Le rejet des demandes de RIP sur la réforme des retraites montre que la pratique du référendum est en panne. Faut-il revoir la procédure afin de la rendre possible ?

Les décisions du Conseil Constitutionnel sur le « RIP retraites » sont incontestables et cohérentes. Cessons de croire qu'un référendum peut être utilisé à toutes les sauces. La démocratie participative, si elle est utile, ne peut pas remplacer la démocratie représentative. Alors c'est vrai que nous avons perdu la culture du référendum. Nous avons notre part de responsabilité. En 2005, il y a le fâcheux précédent du référendum européen. Les Français le rejettent. On l'adopte quand même. À Notre-Dame-des-Landes, on organise un référendum local sur le projet d'aéroport. Les gens disent oui et le gouvernement fait le contraire. Les Français nous reprochent de ne pas respecter leur choix.

L'agenda parlementaire est plutôt « light » jusqu'à cet été en dehors des textes sur la Justice, l'industrie verte et la loi de programmation militaire, le signe d'un blocage de l'exécutif ?

C'est le signe que l'exécutif n'a pas de majorité et donc que nous allons travailler texte par texte.
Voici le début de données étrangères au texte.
One subsystem of NGO_556_polished (aimeepotter/Gc_GENRE_2022), a genome-scale metabolic model of an organism or community that the file does not name: 13 reactions and 11 genes.
The model file names no subsystems; reactions are grouped by the subsystem or pathway that their identifiers have in BiGG, VMH, KEGG or MetaCyc.

reaction | equation | compartment | EC | gene rule | PMID
Homoserine O-succinyltransferase | L-Homoserine + Succinyl-CoA → Coenzyme-A + O-Succinyl-L-homoserine | default | 2.3.1.46 | Orphan | -
O-succinylhomoserine lyase (L-cysteine) | L-Cysteine + O-Succinyl-L-homoserine → L-Cystathionine + H + Succinate | default | 2.5.1.48 | NGO0386 | -
O succinylhomoserine lyase  H2S | Hydrogen-sulfide + O-Succinyl-L-homoserine → L-Homocysteine + Succinate | default | 2.5.1.-, 2.5.1.48 | NGO1149 | -
Methionine synthase | 5-Methyltetrahydrofolate + L-Homocysteine + 1e-07 Zinc → H + L-Methionine + 5-6-7-8-Tetrahydrofolate | default | 2.1.1.13 | NGO0928 | -
Methionine adenosyltransferase | ATP + H2O + L-Methionine → S-Adenosyl-L-methionine + Phosphate + Diphosphate | default | 2.5.1.6 | NGO0106 | -
Cytosine 5 methyltransferase | S-Adenosyl-L-methionine + Cytosine ⇌ 5-Methylcytosine + S-Adenosyl-L-homocysteine + H | default | 2.1.1.37 | NGO0676 | -
S-adenosylhomocysteine nucleosidase | S-Adenosyl-L-homocysteine + H2O → Adenine + S-Ribosyl-L-homocysteine | default | 3.2.2.9 | NGO0345 | -
S-ribosylhomocysteine cleavage enzyme | S-Ribosyl-L-homocysteine → 4-5-dihydroxy-2-3-pentanedione + L-Homocysteine | default | 4.4.1.21 | NGO2102 | -
4,5-dihydroxy-2,3-pentanedione cyclization (spontaneous) | 4-5-dihydroxy-2-3-pentanedione → H2O + 4-hydroxy-5-methyl-3-2H-furanone | default | - | Sgene | -
Methionine oxidation (spontaneous) | Hydrogen-peroxide + L-Methionine → H2O + L-Methionine-Sulfoxide | default | - | Sgene | -
L-methionine-S-oxide reductase | L-Methionine-Sulfoxide + Reduced-thioredoxin → H2O + L-Methionine + Oxidized-thioredoxin | default | 1.8.4.13, 1.8.4.14 | NGO1923 and NGO2059 | -
Methionine oxidation 2 (spontaneous) | Hydrogen-peroxide + L-Methionine → H2O + L-methionine-R-sulfoxide | default | - | Sgene | -
L-methionine-R-sulfoxide reductase | L-methionine-R-sulfoxide + Reduced-thioredoxin → H2O + L-Methionine + Oxidized-thioredoxin | default | 1.8.4.14 | NGO1923 and NGO2059 | -

Genes: NGO0345, Sgene, Orphan, NGO0106, NGO0928, NGO1923, NGO2059, NGO2102, NGO0386, NGO1149, NGO0676

Subsystem: Methionine Metabolism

C'est compliqué mais c'est le seul moyen.

« En l'état actuel, nous ne voterons pas le projet de loi de programmation des finances publiques »

Bruno Le Maire a confié à La Tribune qu'il écouterait vos suggestions en matière de réductions des dépenses publiques. En l'état, voterez-vous la loi de programmation des finances publiques ?

En l'état actuel, nous ne voterons pas le projet de loi de programmation des finances publiques. Depuis plus d'un an, Bruno Le Maire dit vouloir mettre fin au « quoi qu'il en coûte ». Mais il ne se passe pas un jour ou presque sans que le Président de la République n'annonce de nouvelles dépenses. Les économies sont malheureusement plus rares. La demande du Sénat est claire : il faut maîtriser la dépense publique, sans quoi nous risquons de connaître une situation comme la Grèce. Nous ne voterons la loi de programmation que si elle porte une trajectoire à la fois claire, ambitieuse et crédible de baisse du déficit public.

« En matière de logement par exemple, nous dépensons, en proportion du PIB, deux fois plus que la moyenne européenne tout en étant confrontés à un déficit de logements. Cela ne peut plus durer ! »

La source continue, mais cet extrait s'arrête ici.